§ The input
-*-*-

# O-Antigen repeat unit biosynthesis - Nocardioides anomalus
KEGG pathway nano00542
Organism: Nocardioides anomalus (Prokaryotes > Bacteria > Actinomycetota > Nocardioides)
Only part of this genome's gene assignments is listed here.
Class: Metabolism > Glycan biosynthesis and metabolism

O-antigen is a repetitive glycan polymer synthesized as the most variable part in the lipopolysaccharide (LPS) biosynthesis (map00541). Structural diversity of O-antigen repeat units results from genetic diversity as summarized here for completely sequenced Escherichia coli genomes, many of which are for pathogenic strains.

Genes:
  G5V58_14595: undecaprenyl/decaprenyl-phosphate alpha-N-acetylglucosaminyl 1-phosphate transferase [K02851; EC 2.7.8.33, 2.7.8.35]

-*-*-

§ Your goal
Every line above from the line with "KEGG pathway nano00542" to the line with "Class: Metabolism >", inclusive, must be returned exactly; no other line belongs in the reply.

§ Answer to this exercise
KEGG pathway nano00542
Organism: Nocardioides anomalus (Prokaryotes > Bacteria > Actinomycetota > Nocardioides)
Only part of this genome's gene assignments is listed here.
Class: Metabolism > Glycan biosynthesis and metabolism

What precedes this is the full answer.